Bullock previously served as an auxiliary bishop of the Archdiocese of Saint Paul and Minneapolis in Minnesota from 1980 to 1987 and as bishop of the Diocese of Des Moines in Iowa from 1987 to 1993.

==Biography==

=== Early life ===
William Bullock was born on April 13, 1927, in Maple Lake, Minnesota. He attended Saint Paul Seminary in St. Paul, Minnesota, and the University of Notre Dame in Notre Dame, Indiana, where he received advanced degrees in religious education and liturgy.

=== Priesthood ===
Bullock was ordained a priest by at the Cathedral of St. Paul in St. Paul, Minnesota, by Archbishop John Murray on June 7, 1952, for the Archdiocese of Saint Paul. He taught religion for several years and served as headmaster at Saint Thomas Academy, an archdiocesan high school in Mendota Heights, Minnesota. He held a pastoral position at Saint John the Baptist Parish in Excelsior, Minnesota from 1971 to 1980.

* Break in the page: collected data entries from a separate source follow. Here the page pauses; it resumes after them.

One subsystem of Bacteroides sp. 3_2_5 (cgj-tang/MAMBO_MCMC_run), a genome-scale metabolic model of Bacteroides sp.: 13 reactions and 15 genes.
The model file names no subsystems; reactions are grouped by the subsystem or pathway that their identifiers have in BiGG, VMH, KEGG or MetaCyc.

1. aconitase, EC 4.2.1.3
   Citrate ⇌ Isocitrate  (cytosol)
   Genes: 457392.3.peg.3033

2. aconitase (half-reaction B, Isocitrate hydro-lyase), EC 4.2.1.3
   cis-Aconitate + H2O ⇌ Isocitrate  (cytosol)
   Genes: 0000000.0.peg.3033

3. isocitrate dehydrogenase (NADP), EC 1.1.1.42
   Isocitrate + NADP+ → 2-Oxoglutarate + CO2 + NADPH  (cytosol)
   Genes: 457392.3.peg.3032

4. aconitase (half-reaction A, Citrate hydro-lyase), EC 4.2.1.3
   Citrate ⇌ cis-Aconitate + H2O  (cytosol)
   Genes: 0000000.0.peg.3033

5. Oxaloacetate synthase, reversible, EC 2.3.3.1, 2.3.3.3, 4.1.3.7
   Citrate + CoA + H+ ⇌ Acetyl-CoA + H2O + Oxaloacetate  (cytosol)
   Genes: 457392.3.peg.3031

6. malate dehydrogenase, EC 1.1.1.37
   (S)-malate(2-) + NAD+ ⇌ H+ + NADH + Oxaloacetate  (cytosol)
   Genes: 457392.3.peg.4046 or 457392.3.peg.628

7. phosphoenolpyruvate carboxykinase, EC 4.1.1.49
   ATP + Oxaloacetate ⇌ ADP + CO2 + Phosphoenolpyruvate  (cytosol)
   Genes: 457392.3.peg.3356

8. fumarate reductase, EC 1.3.99.1
   Fumarate + Menaquinol 8 → Menaquinone 8 + Succinate  (cytosol)
   Genes: 0000000.0.peg.1152 and 0000000.0.peg.1153

9. succinate dehydrogenase (irreversible) (menaquinone8)
   Menaquinone 8 + Succinate → Fumarate + Menaquinol 8  (cytosol)
   Genes: 457392.3.peg.1152 and 457392.3.peg.1153 and 457392.3.peg.1154

10. fumarate reductase, EC 1.3.99.1
   2-Demethylmenaquinol 8 + Fumarate → 2-Demethylmenaquinone 8 + Succinate  (cytosol)
   Genes: 0000000.0.peg.1152 and 0000000.0.peg.1153

11. succinate dehydrogenase, EC 1.3.5.2
   FAD + Succinate ⇌ FADH2 + Fumarate  (cytosol)
   Genes: 0000000.0.peg.1152 and 0000000.0.peg.1153

12. fumarase, EC 4.2.1.2
   Fumarate + H2O ⇌ (S)-malate(2-)  (cytosol)
   Genes: 457392.3.peg.520

13. succinyl-CoA synthetase (ADP-forming), EC 6.2.1.5
   ATP + CoA + Succinate ⇌ ADP + phosphate + Succinyl-CoA  (cytosol)
   Genes: 457392.3.peg.2453 and 457392.3.peg.2454

Subsystem: Citric Acid Cycle
AGORA2 Streptococcus agalactiae CCUG 30636: Thiamine metabolism
Organism: Streptococcus agalactiae CCUG 30636
10 reactions and 17 genes.

1. tRNA uracil 4-sulfurtransferase
   Adenylyl-[ThiS protein] + S-sulfanylcysteine-[IscS protein] + NADPH <=> AMP + HS-[IscS protein] + NADP+ + Thiocarboxy-[ThiS protein]  (cytosol)
   Genes: 1105257.3.403_21.peg

2. thiazole phosphate synthesis
   ATP + L-cysteine + 1-deoxy-D-xylulose 5-phosphate + L-tyrosine => 4-Hydroxy-benzyl alcohol + 4-Methyl-5-(2-phosphoethyl)-thiazole + L-alanine + AMP + CO2 + H2O + H+ + Diphosphate  (cytosol)
   Genes: unknown genes and (WP_000863499.1 or WP_000173341.1 or SAG0057_RS114965 or WP_000639602.1) and unknown genes

3. thiamine-phosphate diphosphorylase, EC 2.5.1.3
   2-Methyl-4-amino-5-hydroxymethylpyrimidine diphosphate + 4-Methyl-5-(2-phosphoethyl)-thiazole + H+ => Diphosphate + Thiamin monophosphate  (cytosol)
   Genes: SAG0057_RS113175

4. thiamine-phosphate kinase, EC 2.7.4.16
   ATP + Thiamin monophosphate => ADP + Thiamine diphosphate  (cytosol)
   Genes: WP_000241520.1 or SAG0057_RS118910

5. Thiamine-phosphate diphosphorylase
   2-Methyl-4-amino-5-hydroxymethylpyrimidine diphosphate + 4-Methyl-5-[2-(phosphonooxy)ethyl]-1,3-thiazole-2-carboxylate + 2 H+ <=> CO2 + Diphosphate + Thiamin monophosphate  (cytosol)
   Genes: 1105257.3.1536_5.peg

6. Thiamin Pyrophosphokinase (Ec 2.7.6.2)
   ATP + Thiamin => AMP + H+ + Thiamine diphosphate  (cytosol)
   Genes: SAG0057_RS116765

7. thiaminase, EC 3.5.99.2
   H2O + Thiamin => 4-Amino-5-hydroxymethyl-2-methylpyrimidine + 4-Methyl-5-(2-hydroxyethyl)-thiazole + H+  (cytosol)
   Genes: SAG0057_RS0110635 or (WP_001263956.1 or SAG0057_RS113375)

8. hydroxymethylpyrimidine kinase (ATP), EC 2.7.1.49
   4-Amino-5-hydroxymethyl-2-methylpyrimidine + ATP => 4-Amino-2-methyl-5-phosphomethylpyrimidine + ADP + H+  (cytosol)
   Genes: SAG0057_RS113185

9. phosphomethylpyrimidine kinase, EC 2.7.4.7
   4-Amino-2-methyl-5-phosphomethylpyrimidine + ATP => 2-Methyl-4-amino-5-hydroxymethylpyrimidine diphosphate + ADP  (cytosol)
   Genes: 1105257.3.1534_18.peg

10. hydroxyethylthiazole kinase, EC 2.7.1.50
   4-Methyl-5-(2-hydroxyethyl)-thiazole + ATP => 4-Methyl-5-(2-phosphoethyl)-thiazole + ADP + H+  (cytosol)
   Genes: SAG0057_RS113180 or WP_000280417.1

=== Auxiliary Bishop of Saint Paul and Minneapolis ===
Bullock was appointed as an auxiliary bishop of Saint Paul and Minneapolis and titular bishop of Natchesium on June 3, 1980, by Pope John Paul II. He was consecrated at the Cathedral of St. Paul on August 12, 1980, by Archbishop John Roach.

=== Bishop of Des Moines ===
On February 10, 1987, Bullock was appointed bishop of Des Moines by John Paul II, succeeding Maurice John Dingman. He was installed on April 2, 1987. According to the diocese, Bullock established a policy addressing sexual abuse in 1988, created the St. Joseph Emergency Family Shelter and St. Mary Family Center, and helped establish the Catholic Pastoral Center in Des Moines.

=== Bishop of Madison ===
On April 13, 1993, John Paul II appointed Bullock as the third bishop of Madison; he was installed on June 14, 1993. In 1995, Bullock made the controversial decision to close Holy Name Seminary, a private boys high school in Madison, Wisconsin, after he concluded that not enough of the graduates became priests to justify the cost of the school. He created an office of Hispanic ministry, and he authorized the construction of a social services center to help new immigrants and the poor. In the final years of his tenure, he created an eight-member sexual abuse review board of mostly lay people to advise the diocese.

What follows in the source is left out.